Engineering Thermoplastics Under the Spotlight
ABS prices, which had been flat through late 2025 and into early 2026, are now moving. Suppliers sought increases of 5–10 cents per pound in March; analysts at RTi estimate 3–5 cents per pound will stick through the March–April window, with more possible if feedstock costs climb further.

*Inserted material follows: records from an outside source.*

Column: 41467_2022_30573_MOESM3_ESM.xlsx-E1-E2_Pure_vs_Not_Pure_DCIS-Symbol
Caption: (DEGs). Taking the 53 genes with an Adj. P value < 0.00001, we used STRING**2**  Supplementary Data 2
Genes (299): ABCA2 ABRACL ACOX2 ACP5 ADCY5 ADGRG1 ADGRG6 ADM2 AGRN AKAP17A ALDH4A1 ANKRD22 ANKRD52 ANXA9 APOOL APPBP2 AREG ARFGEF3 ARHGAP32 ARHGAP5 ARL8A ARMCX1 ARPC1B ARPC2 ATP2A2 ATP2C2 ATP6V1E1 ATP6V1G1 BEX3 BIK BLNK BSPRY BZW1 C1R C1S CACFD1 CAMK2N1 CAMP CAPN13 CAPS CCDC160 CD164 CD46 CDCP1 CDKN1A CEACAM6 CELSR3 CHMP4C CLEC2B CLTC CLU CMTM6 COLEC12 COMT CORO2A CRISP3 CSPG4 CTDNEP1 CTXN1 CXCL14 CYB561 CYBRD1 CYFIP1 CYRIB DBNDD1 DCAF7 DCN DDX5 DKK1 DMPK DNAJA4 DNAJC10 DNAJC22 DOCK8 DPT DUSP5 DUSP6 ECE1 EFNA5 EIF4EBP1 ELL3 ELN ENC1 ENPP1 EPHA1 EPN3 ERBB2 ERGIC1 ERP27 ESPN ETNK2 FAM110C FAM174B FAM178B FBXO41 FN1 FNDC10 FOXP4 FUCA2 G6PD GALNT6 GGCT GPD1L GPR107 GPX2 GRB7 GSDMB GSR GYPC HEATR6 HEBP2 HK2 HMMR HOXC10 HOXC11 HOXC13 HSPH1 HYAL2 ID4 IDH1 IGSF8 IL13RA1 IL6ST INAVA INF2 IQANK1 IRS2 ISYNA1 ITGA2 ITGA3 ITGB6 KAT8 KCNK1 KCNMA1 KIAA0930 KMO L1CAM LAD1 LAMP2 LGALS8 LIMD1 LOC102724023 LRATD2 LRP11 LRRC1 LRRC10B MAB21L4 MAPKAPK3 MARCKS MARVELD3 MBNL3 METRN MFSD2A MGAT4A MIEN1 MISP MKRN2OS MMP15 MNX1 MST1R MT1E MT2A MTRR MYEOV MYO5C MZB1 N4BP3 NACC2 NANS NAV1 NDRG2 NEK6 NFIX NHSL1 NIBAN2 NIPA2 NQO1 NR1H3 NRIP1 NXPH4 ONECUT2 ORMDL3 P2RY2 PCSK1N PFDN2 PGAP3 PHLDA2 PIGM PITX1 PLA2G10 PLXNB2 PNMT PPP2R3A PRC1 PROM2 PRPF8 PSMD3 PTGER3 PTK6 PTPN3 PTTG1 RAB11A RAB11FIP1 RAB15 RABL6 RDH10 RET RHPN1 RNPEP RPN2 RPS6KB1 RRM2 RSBN1 RXRA S100A7 S100A8 S100A9 S100P SACK1A SAPCD2 SBSPON SCARA3 SDC1 SEC23B SELENOM SEMA3E SERPING1 SETBP1 SFRP1 SGCD SH3BP2 SH3GLB2 SHISA5 SIDT1 SLC12A2 SLC16A2 SLC25A1 SLC29A1 SLC2A10 SLC44A4 SLC4A8 SLC5A6 SLURP1 SMARCD2 SOX11 SP6 SPARCL1 SPOPL SPRING1 SRD5A3 STARD3 STT3B STX7 SULF2 SURF4 SUSD2 SYAP1 TACO1 TANC2 TBC1D30 TBX1 TCAP TGFBR3 THBS1 THRSP TIMM17A TMBIM6 TMC6 TMEM132A TMEM165 TMEM184A TMEM40 TMEM45A TMPRSS4 TNC TP53INP2 TPD52L1 TRIB2 TSPAN15 TSPAN9 TXN UBE2C UBE2L3 UHMK1 UHRF1 VAX2 VEGFA VMP1 VNN2 VTA1 WASHC5 WSB2 YPEL2 YWHAB ZBTB38 ZDHHC3 ZFP57 ZIC2 ZMYND8

Column: 41467_2022_30573_MOESM3_ESM.xlsx-E2-L1_Pure_vs_Not_Pure_DCIS-Symbol
Caption: (DEGs). Taking the 53 genes with an Adj. P value < 0.00001, we used STRING**2**  Supplementary Data 2
Genes (200): ABCC3 ADAP1 ADCY5 ADGRG1 ADRA2C AGR2 ALDH3B2 ALDH4A1 ANOS1 ANXA6 ANXA9 APPBP2 ARHGAP32 ASH1L ATG101 ATP7B ATRNL1 B3GNT8 BAG1 C9orf152 CA12 CACFD1 CAMK2N1 CAVIN1 CCT3 CDCP1 CEP350 CERS6 CITED2 CLEC3A CLK2 CLSTN2 CLTC CNDP2 CNIH1 COL27A1 COQ8A COX7A2 CRYAB CXXC5 CYB561 CYB5A DCPH1 DDAH2 DGCR2 DHX40 DUSP5 EEIG1 EFNA1 EPN3 ERP27 ESPN ETHE1 FAM107B FAM110C FAM174B FAM241A FBP1 FBXO41 FOXO6 FOXP4 FUCA2 GDE1 GDPD1 GFRA1 GMFB HEATR6 HES6 HGD HNRNPU HOXC10 HS6ST1 HSPA4 IFI16 INPP5J ISCU ISG20L2 ITGB6 ITPR1 ITPR2 KCNJ8 KCNK1 KIFAP3 KITLG LAMC1 LIMA1 LMNA LMX1B LRRC1 LSM1 LYPD6B MAD2L1BP MAP7 MCF2L MDM4 METRN METTL25B MGAT4A MGP MIEN1 MISP MRPS23 MSI2 MT1E N4BP3 NAPA NDUFB2 NDUFS5 NECTIN2 NFKBIA NHERF1 NICOL1 NUCKS1 OGFRL1 ORMDL3 PAWR PCBP2 PEX6 PGGHG PIGT PISD PLCD4 PLPP5 PLS1 PNRC1 PPP1R3C PRCC PROM2 PRRC2C PRXL2B PTPA PTPN14 PTRH2 RAB11FIP4 RAB17 RAB27B RASSF8 RBMS1 RHOC RHOH RNF43 RNFT1 RPS6KB1 RSRP1 SAMD11 SCNN1A SCPEP1 SEMA3F SERINC1 SERPING1 SH3GLB2 SIDT1 SLC16A2 SLC1A4 SLC27A2 SLC30A8 SLC38A1 SLC44A4 SMG8 SPINT1 SPOPL SPRING1 SPRYD3 STARD3 STT3B SYTL2 TANC2 TAT THEM4 TIMM23 TIPE3 TMBIM6 TMEM127 TMEM185B TMX1 TPD52L1 TRIM37 TSPAN1 TSPAN12 TSPYL1 TST TUBD1 UBE2F UBE2N UBXN10 USP32 VAPA VMP1 VTA1 WASHC5 WBP11 WFS1 YPEL2 YY1AP1 ZBTB18 ZFP36L2 ZMYND8 ZNF385A ZNF664 ZNF703

Column: 41467_2022_30573_MOESM3_ESM.xlsx-L1-L2_Pure_vs_Not_Pure_DCIS-Symbol
Caption: (DEGs). Taking the 53 genes with an Adj. P value < 0.00001, we used STRING**2**  Supplementary Data 2
Genes (89): ADCY5 ADGRG1 AIF1L ALDH3B2 ALDOA AMFR APPBP2 ASH1L BAHCC1 BCAM BST2 CALM3 CDK18 CDKN2A CEP350 CHAD CLEC3A CLIC6 CLSTN2 CLTC COMT COPE COPRS CYBA DNAH14 DNPH1 DOCK8 ECE1 EPN3 FAM107B FAM20B FUCA2 G6PC3 GRINA HES6 HSPA4 IDH3B ITGB6 KCNJ8 KMT2C LAPTM4B LGALS3BP LYPD6B MGP MIA3 MISP MSI2 MT1G MT2A MZT2A N4BP3 NAPA NECTIN2 NET1 NUCKS1 P4HB PIGT PLCD4 PNPO PRDM4 PROM2 PRRC2C RAD51C RASSF8 RBM34 RHOC RNF43 RO60 SCRN1 SEPTIN9 SKA2 SMAGP SMIM3 SPATA20 SPINT1 SRC SULT2B1 SUPT4H1 TCEAL9 TMBIM1 TMEM106C TMT1A UBE2F UBE2N USP33 VMP1 ZBTB18 ZKSCAN1 ZNF281

Column: 41467_2022_30573_MOESM3_ESM.xlsx-Low_risk_Pure_vs_Not_Pure-Symbol
Caption: (DEGs). Taking the 53 genes with an Adj. P value < 0.00001, we used STRING**2**  Supplementary Data 2
Genes (249): ABCA12 ABCC12 ABRACL ACOX2 ACP1 ACTG1 ADGRG1 ALDH18A1 ALDH4A1 ALOX15B ANAPC11 ANXA11 APPBP2 APPL1 ARFGEF1 ARL8B ARMC1 ARRDC1 ARSD ASAH1 ASPNAT ASRGL1 ATP6AP2 ATP6V1C1 ATP6V1E1 ATP6V1G1 ATP6V1H AZI2 BIK BRK1 C8orf33 CAPN8 CASC3 CAT CCDC28A CCSER2 CD46 CD99 CDCP1 CDH26 CDKN1A CDR2 CEP350 CHI3L2 CHMP4C CHMP5 CILK1 CKMT1A CLTC CMC1 CMTM6 CNDP2 CNFN CNP COA3 COXFA4 CPA4 CPNE3 CREB3L4 CSNK1E CTNNB1 CYRIB DAZAP2 DCPH1 DDAH2 DEFB1 DHX40 DNAH14 DPM1 DPY19L4 DQX1 ECE1 EFNA5 EFS EIF3H EIF4G2 ELOC ENAH EPRS1 FAM20B FAM50A FAM91A1 FASN FOSL2 FRMD4A GAA GABRB3 GATA2 GNS GPD1L GRINA H1-2 H3-3B HACD3 HDAC11 HDLBP HENMT1 HIGD1A HSP90AB1 HSPE1 HSPH1 IFRD1 IGSF8 INTS7 IQSEC1 ISCU ISG20L2 ITGB5 ITM2B KAT8 KCNN4 KCTD6 KLF8 LAPTM4A LFNG LMNA LPAR3 LRPPRC LRRC26 LYPLA1 MAL2 MAN1C1 MANBAL MED24 METTL25B MMADHC MRPL13 MRPL33 MRPS23 MRPS25 MSL1 MUC19 NARS1 NDUFB4 NEDD4L NKX2-2 OCEL1 PABPC4 PAGR1 PAQR4 PCBP2 PCMTD1 PDCD6 PDCD6IP PDHB PEA15 PEX19 PEX2 PEX3 PEX6 PIGT PLA2G2A PNPO POLR2K PPM1B PPP1R10 PPP2R3A PRCC PRDX3 PRKCD PRODH PSCA PSME3 PTPRK PTPRS RAB18 RAB2A RAD21 RING1 RMDN1 RNF114 RNF24 RNFT1 RPL19 RPS27L RPS6KB1 RRM2B S1PR3 SAMD12 SBSPON SCGB1D2 SCGB2A1 SCGB2A2 SDR16C5 SEC11A SELENOM SEMA4A SERINC1 SEZ6L2 SIX1 SLC25A5 SLC29A1 SLC2A4RG SLC33A2 SLC4A7 SNRPD1 SPCS1 SRGAP1 SRPK3 STT3B SUB1 SYNE2 SYNGR2 TCEA1 TENT5B TMBIM6 TMEM14A TMEM14B TMEM33 TMEM59 TMX1 TNPO3 TNS4 TOR1AIP2 TP53 TP53INP1 TRAK1 TSPAN12 TSPYL1 TSTD1 TUBB TUSC2 TXNRD1 UBE2D4 UBE2E1 UBXN2B UFM1 UHMK1 UNC5A UQCRB USP32 UTP23 VAMP8 VKORC1 VMP1 VTA1 WASHC5 WBP2 WDFY1 YPEL2 YTHDF3 YWHAB YY1AP1 ZBTB18 ZDHHC3 ZFAND1 ZFP36L2 ZG16B ZRSR2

Nylon is also seeing a pricing turnaround after months of softness tied to weak automotive demand. The U.S. market for ABS is now net-import dependent, with South Korea and China as dominant suppliers — a structural dynamic that analysts say will drive further consolidation, including deals like SABIC’s $450 million divestiture of its engineering thermoplastics operations in the Americas and Europe to Mutares SE & Co. KGaA, announced in January 2026.
Polycarbonate, PBT, and Cycoloy-branded compounds are all included in that transaction, which is expected to close by end of 2026 pending regulatory approval.
The European Picture
European markets are showing similar upward pressure. Standard thermoplastics indices published in mid-February showed significant price increases, with costlier naphtha cited as a primary driver. Buyers and converters are tying contract negotiations to feedstock settlements, and polyolefin producers in the region reported improved margins on stronger order activity.
AOC also implemented a price increase of up to €450 per ton on its composite resin portfolio sold in Europe, effective April 1, 2026 — signaling that the pressure is not limited to commodity grades.
What It Means for Processors and Equipment Buyers
Higher material costs translate directly into tighter operating margins for plastics processors. For facilities running auxiliary machinery — dryers, granulators, conveyors, temperature controllers — efficiency and uptime become more critical when resin costs spike.
Key takeaways for operations teams:
- Lock in material contracts early where possible before further Q2 hikes.
- Audit drying and conveying systems for waste and throughput losses — every percentage point of efficiency matters when resin is expensive.
- Avoid delaying auxiliary equipment upgrades based on tariff uncertainty alone; aging or undersized equipment compounds material waste.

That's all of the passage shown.